ABOUT THIS EXERCISE: Please return every line in the entries below with the word "recognition" in it.

DATA EXCERPTS:
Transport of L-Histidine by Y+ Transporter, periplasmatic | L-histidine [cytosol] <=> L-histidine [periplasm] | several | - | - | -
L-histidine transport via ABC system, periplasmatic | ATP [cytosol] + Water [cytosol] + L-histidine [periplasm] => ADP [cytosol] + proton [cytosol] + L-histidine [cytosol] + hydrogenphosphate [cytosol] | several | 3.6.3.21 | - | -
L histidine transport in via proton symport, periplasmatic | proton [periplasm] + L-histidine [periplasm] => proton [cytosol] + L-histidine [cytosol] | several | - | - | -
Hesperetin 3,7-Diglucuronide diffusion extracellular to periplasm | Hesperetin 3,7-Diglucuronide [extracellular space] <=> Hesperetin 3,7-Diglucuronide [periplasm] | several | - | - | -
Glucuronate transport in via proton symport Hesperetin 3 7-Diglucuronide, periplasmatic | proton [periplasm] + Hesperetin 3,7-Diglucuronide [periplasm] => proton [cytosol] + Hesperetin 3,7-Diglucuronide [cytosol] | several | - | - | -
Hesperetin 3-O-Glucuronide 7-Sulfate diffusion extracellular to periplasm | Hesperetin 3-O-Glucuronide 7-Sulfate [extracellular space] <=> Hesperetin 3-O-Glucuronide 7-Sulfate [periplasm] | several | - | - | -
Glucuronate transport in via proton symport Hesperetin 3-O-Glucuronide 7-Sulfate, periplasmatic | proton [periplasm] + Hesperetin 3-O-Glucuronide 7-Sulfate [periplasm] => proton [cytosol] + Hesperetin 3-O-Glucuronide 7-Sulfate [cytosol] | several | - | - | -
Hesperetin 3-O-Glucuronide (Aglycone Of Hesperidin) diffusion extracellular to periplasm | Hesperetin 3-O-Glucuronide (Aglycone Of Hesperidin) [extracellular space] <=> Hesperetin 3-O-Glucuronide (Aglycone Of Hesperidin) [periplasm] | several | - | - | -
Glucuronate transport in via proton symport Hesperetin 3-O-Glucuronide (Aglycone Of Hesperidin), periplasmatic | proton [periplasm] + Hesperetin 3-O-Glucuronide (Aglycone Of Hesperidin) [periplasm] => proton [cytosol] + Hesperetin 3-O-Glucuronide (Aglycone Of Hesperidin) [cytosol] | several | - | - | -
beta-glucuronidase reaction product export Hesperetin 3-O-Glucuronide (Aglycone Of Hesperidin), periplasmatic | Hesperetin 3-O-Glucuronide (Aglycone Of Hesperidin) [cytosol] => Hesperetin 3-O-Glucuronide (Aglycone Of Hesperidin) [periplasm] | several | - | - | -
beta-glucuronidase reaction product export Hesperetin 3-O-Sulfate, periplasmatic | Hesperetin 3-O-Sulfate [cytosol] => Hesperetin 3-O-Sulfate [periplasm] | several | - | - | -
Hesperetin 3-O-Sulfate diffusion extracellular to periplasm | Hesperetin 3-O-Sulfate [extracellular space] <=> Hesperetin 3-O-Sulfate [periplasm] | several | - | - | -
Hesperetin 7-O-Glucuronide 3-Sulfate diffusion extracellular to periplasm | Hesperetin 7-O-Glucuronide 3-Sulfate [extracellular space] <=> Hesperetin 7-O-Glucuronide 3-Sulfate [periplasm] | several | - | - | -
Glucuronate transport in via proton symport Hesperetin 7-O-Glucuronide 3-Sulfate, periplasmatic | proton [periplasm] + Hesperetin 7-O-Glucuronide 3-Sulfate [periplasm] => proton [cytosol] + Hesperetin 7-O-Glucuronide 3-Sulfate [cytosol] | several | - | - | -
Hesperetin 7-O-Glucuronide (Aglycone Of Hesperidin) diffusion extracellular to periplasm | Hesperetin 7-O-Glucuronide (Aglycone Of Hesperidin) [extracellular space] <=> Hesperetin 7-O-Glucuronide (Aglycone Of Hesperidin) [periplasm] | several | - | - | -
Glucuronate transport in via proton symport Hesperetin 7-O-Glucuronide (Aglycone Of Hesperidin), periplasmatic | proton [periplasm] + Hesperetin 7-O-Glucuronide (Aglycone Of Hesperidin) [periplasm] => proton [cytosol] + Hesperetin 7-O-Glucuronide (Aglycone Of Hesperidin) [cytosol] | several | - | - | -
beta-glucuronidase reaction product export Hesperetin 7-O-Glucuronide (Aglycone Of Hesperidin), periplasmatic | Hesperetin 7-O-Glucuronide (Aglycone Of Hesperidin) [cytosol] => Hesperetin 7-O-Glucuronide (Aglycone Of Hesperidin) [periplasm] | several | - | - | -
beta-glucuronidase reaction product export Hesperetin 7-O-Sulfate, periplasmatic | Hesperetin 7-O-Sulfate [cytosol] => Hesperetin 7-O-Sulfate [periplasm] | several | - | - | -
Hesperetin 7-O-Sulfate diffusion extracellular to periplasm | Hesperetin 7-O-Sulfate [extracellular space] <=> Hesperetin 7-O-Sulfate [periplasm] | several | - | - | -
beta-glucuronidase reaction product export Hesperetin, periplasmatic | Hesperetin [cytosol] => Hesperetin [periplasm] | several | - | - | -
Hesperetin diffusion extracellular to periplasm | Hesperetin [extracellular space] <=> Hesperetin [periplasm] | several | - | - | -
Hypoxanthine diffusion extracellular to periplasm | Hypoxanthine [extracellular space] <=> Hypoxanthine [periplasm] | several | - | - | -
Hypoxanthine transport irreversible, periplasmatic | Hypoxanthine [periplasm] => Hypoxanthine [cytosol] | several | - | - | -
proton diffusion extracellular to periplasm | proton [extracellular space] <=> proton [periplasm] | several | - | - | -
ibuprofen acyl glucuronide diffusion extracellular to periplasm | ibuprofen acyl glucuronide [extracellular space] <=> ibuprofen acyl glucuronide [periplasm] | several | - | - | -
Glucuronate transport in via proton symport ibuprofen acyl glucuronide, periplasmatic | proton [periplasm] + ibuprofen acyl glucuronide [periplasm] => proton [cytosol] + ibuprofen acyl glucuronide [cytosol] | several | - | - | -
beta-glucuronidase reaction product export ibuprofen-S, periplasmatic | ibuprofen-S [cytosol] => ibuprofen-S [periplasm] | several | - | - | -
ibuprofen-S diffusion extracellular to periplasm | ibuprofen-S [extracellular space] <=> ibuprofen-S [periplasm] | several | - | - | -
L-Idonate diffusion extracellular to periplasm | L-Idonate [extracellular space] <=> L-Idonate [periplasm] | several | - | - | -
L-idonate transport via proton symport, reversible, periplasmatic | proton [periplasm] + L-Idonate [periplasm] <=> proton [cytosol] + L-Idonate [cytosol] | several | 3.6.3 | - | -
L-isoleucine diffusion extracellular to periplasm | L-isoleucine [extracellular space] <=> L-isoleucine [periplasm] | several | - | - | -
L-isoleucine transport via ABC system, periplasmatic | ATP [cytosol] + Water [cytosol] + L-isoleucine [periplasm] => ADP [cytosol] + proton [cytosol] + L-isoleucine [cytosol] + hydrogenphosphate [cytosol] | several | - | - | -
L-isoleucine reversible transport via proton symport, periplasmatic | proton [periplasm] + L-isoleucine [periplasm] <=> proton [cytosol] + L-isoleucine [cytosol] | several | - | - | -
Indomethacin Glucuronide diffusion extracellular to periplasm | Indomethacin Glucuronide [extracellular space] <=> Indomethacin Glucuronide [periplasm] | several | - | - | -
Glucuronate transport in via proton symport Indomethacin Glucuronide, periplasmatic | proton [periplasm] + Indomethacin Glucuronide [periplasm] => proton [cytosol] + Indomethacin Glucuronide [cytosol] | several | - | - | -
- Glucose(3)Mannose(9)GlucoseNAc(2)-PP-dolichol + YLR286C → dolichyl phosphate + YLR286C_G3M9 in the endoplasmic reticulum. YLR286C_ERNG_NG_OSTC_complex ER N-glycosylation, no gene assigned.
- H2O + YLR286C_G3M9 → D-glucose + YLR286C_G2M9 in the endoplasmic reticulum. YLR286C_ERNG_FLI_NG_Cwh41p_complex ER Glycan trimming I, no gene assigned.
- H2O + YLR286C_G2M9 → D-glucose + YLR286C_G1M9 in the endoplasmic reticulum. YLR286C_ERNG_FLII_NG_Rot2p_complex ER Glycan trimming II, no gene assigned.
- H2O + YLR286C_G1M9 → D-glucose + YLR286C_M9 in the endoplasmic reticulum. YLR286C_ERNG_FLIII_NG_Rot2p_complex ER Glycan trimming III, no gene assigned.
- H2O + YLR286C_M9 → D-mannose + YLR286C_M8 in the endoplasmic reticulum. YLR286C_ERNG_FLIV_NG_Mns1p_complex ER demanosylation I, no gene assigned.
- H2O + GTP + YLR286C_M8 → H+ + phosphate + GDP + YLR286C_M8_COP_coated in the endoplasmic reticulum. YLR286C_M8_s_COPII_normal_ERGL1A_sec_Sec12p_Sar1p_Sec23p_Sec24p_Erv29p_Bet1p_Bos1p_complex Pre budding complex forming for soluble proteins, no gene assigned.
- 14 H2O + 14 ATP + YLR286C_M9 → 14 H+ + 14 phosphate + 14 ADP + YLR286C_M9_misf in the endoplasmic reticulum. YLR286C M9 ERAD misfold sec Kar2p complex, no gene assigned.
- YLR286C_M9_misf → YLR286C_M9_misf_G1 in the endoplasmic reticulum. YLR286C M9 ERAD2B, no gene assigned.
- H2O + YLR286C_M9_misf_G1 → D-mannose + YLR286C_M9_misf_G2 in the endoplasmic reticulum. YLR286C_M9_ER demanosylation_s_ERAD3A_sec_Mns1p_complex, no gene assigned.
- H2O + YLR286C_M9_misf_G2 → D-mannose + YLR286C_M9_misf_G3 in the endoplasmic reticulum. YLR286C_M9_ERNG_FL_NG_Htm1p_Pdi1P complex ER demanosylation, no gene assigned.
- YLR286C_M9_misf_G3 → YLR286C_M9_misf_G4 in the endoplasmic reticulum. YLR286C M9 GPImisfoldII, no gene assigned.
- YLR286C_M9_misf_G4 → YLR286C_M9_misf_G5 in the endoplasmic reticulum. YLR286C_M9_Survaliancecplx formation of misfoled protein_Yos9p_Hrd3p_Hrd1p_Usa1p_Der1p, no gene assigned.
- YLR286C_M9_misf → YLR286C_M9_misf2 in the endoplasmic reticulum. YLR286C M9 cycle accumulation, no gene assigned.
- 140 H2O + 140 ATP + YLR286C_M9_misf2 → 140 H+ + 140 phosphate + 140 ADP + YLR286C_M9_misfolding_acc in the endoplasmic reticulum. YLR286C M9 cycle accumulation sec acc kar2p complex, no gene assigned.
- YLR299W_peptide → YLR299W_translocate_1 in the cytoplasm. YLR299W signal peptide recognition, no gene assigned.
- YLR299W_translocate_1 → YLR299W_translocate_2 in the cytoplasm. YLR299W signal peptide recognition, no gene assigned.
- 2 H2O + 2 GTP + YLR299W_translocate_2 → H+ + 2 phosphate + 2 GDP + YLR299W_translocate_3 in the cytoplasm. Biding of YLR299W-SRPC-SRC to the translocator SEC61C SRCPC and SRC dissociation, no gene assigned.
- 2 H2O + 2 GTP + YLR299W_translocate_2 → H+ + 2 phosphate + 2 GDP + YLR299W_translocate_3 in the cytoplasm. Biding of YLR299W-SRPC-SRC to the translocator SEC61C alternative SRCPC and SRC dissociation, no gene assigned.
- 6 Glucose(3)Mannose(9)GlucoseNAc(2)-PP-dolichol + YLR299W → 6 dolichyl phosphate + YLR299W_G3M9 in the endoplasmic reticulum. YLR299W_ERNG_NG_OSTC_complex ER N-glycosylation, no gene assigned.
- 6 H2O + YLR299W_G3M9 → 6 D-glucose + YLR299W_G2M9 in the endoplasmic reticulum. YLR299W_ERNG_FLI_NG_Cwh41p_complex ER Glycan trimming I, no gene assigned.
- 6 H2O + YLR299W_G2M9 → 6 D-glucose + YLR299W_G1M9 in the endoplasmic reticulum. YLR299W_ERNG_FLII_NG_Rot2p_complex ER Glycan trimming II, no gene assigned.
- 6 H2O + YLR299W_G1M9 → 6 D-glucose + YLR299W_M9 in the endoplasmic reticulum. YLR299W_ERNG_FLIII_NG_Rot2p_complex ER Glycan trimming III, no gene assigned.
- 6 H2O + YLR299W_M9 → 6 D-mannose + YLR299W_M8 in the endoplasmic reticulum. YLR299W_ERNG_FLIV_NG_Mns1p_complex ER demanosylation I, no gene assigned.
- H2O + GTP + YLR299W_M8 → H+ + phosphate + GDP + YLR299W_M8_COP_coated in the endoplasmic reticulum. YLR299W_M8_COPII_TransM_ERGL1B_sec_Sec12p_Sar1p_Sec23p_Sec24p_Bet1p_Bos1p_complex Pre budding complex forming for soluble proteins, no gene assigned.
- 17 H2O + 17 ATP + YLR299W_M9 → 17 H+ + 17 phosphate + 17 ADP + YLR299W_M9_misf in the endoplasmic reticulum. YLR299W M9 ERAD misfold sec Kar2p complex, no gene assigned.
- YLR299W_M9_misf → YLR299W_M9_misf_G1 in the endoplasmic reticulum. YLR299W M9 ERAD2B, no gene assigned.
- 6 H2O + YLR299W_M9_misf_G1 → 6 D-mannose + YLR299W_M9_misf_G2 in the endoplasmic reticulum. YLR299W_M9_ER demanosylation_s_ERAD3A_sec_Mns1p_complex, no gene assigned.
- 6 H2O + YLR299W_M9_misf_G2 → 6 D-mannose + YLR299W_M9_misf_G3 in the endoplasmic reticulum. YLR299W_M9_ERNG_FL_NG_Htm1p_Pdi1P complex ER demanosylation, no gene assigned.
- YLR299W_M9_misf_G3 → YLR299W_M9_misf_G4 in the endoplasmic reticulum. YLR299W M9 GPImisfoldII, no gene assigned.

ANSWER FOR THIS EXERCISE:
- YLR299W_peptide → YLR299W_translocate_1 in the cytoplasm. YLR299W signal peptide recognition, no gene assigned.
- YLR299W_translocate_1 → YLR299W_translocate_2 in the cytoplasm. YLR299W signal peptide recognition, no gene assigned.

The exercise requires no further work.